Organogenesis requires the carefully orchestrated arrangement of multiple cell types into a specific three-dimensional form that is essential for effective organ function. The embryonic zebrafish heart provides a clear example of the relationship between organ form and function: it is composed of two major chambers, a ventricle and an atrium, each with discrete morphological and physiological characteristics that define its functional capacity. The goal of our laboratory's research is to understand the molecular mechanisms that specify the size, shape, and attributes of each cardiac chamber. By taking advantage of the unique arsenal of genetic and embryologic experimental approaches available in zebrafish, we can identify crucial regulators of chamber formation and determine their precise impacts on cell fate and cell behavior.
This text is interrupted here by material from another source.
Gene lists read by software from the paper's tables and supplementary files (Rummagene). Names were converted to human gene symbols, whatever the organism studied; row order is not kept.

Genes (14): ARHGEF12, CDC42, CDKN1A, CREB1, FOS, MAPK1, MAPK8, MAPRE1, MTOR, NUP43, PIK3R1, PSMA6, PSMD6, YWHAZ
Column: mmr-16-04-3799.nxml--Symbol
Caption: with a degree >10 were identified and filled with red in the PPI network (**Table II**)  A total of 14 hub genes with a degree of >10 in the protein-protein interaction networkCDC42MAPK1MAPK8CDKN1ACREB1PIK3R1FOSMAPRE1PSMA6ARHGEF12PSMD6NUP43YWHAZMTOR

Paper: PMC5646957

In the long term, this work will improve our comprehension of the etiology of congenital heart disease and inform strategies for regenerative medicine and tissue engineering.
Specification of the proper number of cardiac progenitor cells is a critical determinant of heart size, but we do not fully understand the network of signals that regulate the dimensions of the cardiac progenitor pool. Several types of secreted factors, including BMP, FGF, and Hedgehog, are implicated in promoting the assignment of cardiac identity. However, much less is known about the opposing factors that set limits for cardiac progenitor specification. We are therefore particularly interested in zebrafish mutants with large hearts composed of too many cardiomyocytes. Notably, our recent analyses of these mutants have revealed two potent mechanisms for restricting the formation of cardiac progenitors. These studies indicate that generation of the proper number of progenitors involves interplay between inductive and repressive pathways.
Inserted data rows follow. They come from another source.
Source: Rummagene, which extracts columns of genes from supplementary tables. Genes are given as human symbols even where the study used another organism, and not in the table's order.

Genes (24): IMPA1, ADRA2A, CA4, GSTP1, HRH4, SIGMAR1, CA2, HTR6, KCNH2, MCHR1, CALY, SLC18A2, GSK3B, DRD4, S100A4, ADRB1, TNNC1, CA3, ADRB2, CALM1, HRH1, SMPD1, HTR3A, IMPA2
Column: 31_396.nxml-Supplementary_Table_3-Gene; 31_396.nxml-Supplementary_Table_3-ID; 31_396.nxml-Supplementary_Table_11-Gene

Genes (36): AR, S100A4, ADRA1D, KCNH2, IMPA2, DRD5, DRD4, OPRD1, SIGMAR1, HTR6, ADRA2C, ADRA2B, DRD2, HRH3, ADRA1A, HTR5A, GSTP1, CA3, GSK3B, IMPA1, HRH1, ADRB1, GRIN2B, DRD1, HTR1A, ADRA2A, HTR2A, CALY, HTR1D, SMPD1, OPRK1, HTR2B, CA4, HTR2C, OPRM1, HTR7
Column: 31_396.nxml-Supplementary_Table_4-Gene

Genes (21): ADRB2, CA4, MCHR1, HTR3A, SIGMAR1, CA3, HRH4, ADRA2A, CALY, CA2, ADRB1, IMPA1, DRD4, TNNC1, GSK3B, S100A4, IMPA2, GSTP1, CALM1, SMPD1, HRH1
Column: 31_396.nxml-Supplementary_Table_5-Gene; 31_396.nxml-Supplementary_Table_6-Gene; 31_396.nxml-Supplementary_Table_7-Gene

Genes (22): ADRA2C, DRD1, GSK3B, OPRK1, DRD4, ADRA2A, CA4, ADRB1, HTR1D, GSTP1, IMPA2, HRH1, S100A4, KCNH2, OPRM1, HTR1A, ADRA1D, IMPA1, CHRM3, SMPD1, SIGMAR1, DRD2
Column: 31_396.nxml-Supplementary_Table_8-Gene; 31_396.nxml-Supplementary_Table_9-Gene; 31_396.nxml-Supplementary_Table_10-Gene

Genes (6): SLC18A2, ADRB1, MCHR1, TNNC1, CA2, HTR6
Column: 31_396.nxml-Table_3-Gene

Genes (37): ADRB1, HTR1D, GSTP1, HTR1A, HTR6, OPRK1, SIGMAR1, ADRA2A, HTR2C, ADRA2C, GRIN2B, OPRD1, DRD1, HTR2B, KCNH2, S100A4, ADRA2B, HRH3, CHRM5, IMPA1, SMPD1, CA4, HTR7, MCHR1, DRD5, DRD2, GSK3B, DRD4, OPRM1, ADRA1A, CHRM2, CA3, HTR5A, IMPA2, ADRA1D, CHRM3, HRH1
Column: 31_396.nxml-Supplementary_Table_12-Gene

Paper: PMC10999720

An elaborate series of cell movements and cell shape changes creates the characteristic contours of the heart, and all of these cellular activities can be influenced by the surrounding environment. However, it is not clear which extrinsic and intrinsic cues regulate cell behaviors during chamber morphogenesis. By combining high-resolution live imaging with genetic analysis, we can elucidate pathways with a crucial influence on the actions of individual cardiomyocytes. To date, we have focused our attention on two particular steps of cardiac morphogenesis: the midline merger of the bilateral cardiomyocyte precursor populations and the emergence of chamber curvatures. During both of these processes, regionally restricted patterns of cell behavior underlie key features of cardiac morphology, and interactions of the cardiomyocytes with their environment have a significant impact on morphogenetic control.
Deborah Yelon received her Ph.D. in 1996 from Harvard University, where she studied T cell development with Leslie Berg. She then began to investigate heart development in zebrafish as a Life Sciences Research Foundation postdoctoral fellow with Didier Stainier at the University of California, San Francisco. She was a member of the faculty of the Skirball Institute of Biomolecular Medicine at New York University School of Medicine from 2000 to 2009. She has received a Burroughs Wellcome Fund Career Award and an American Heart Association Established Investigator Award.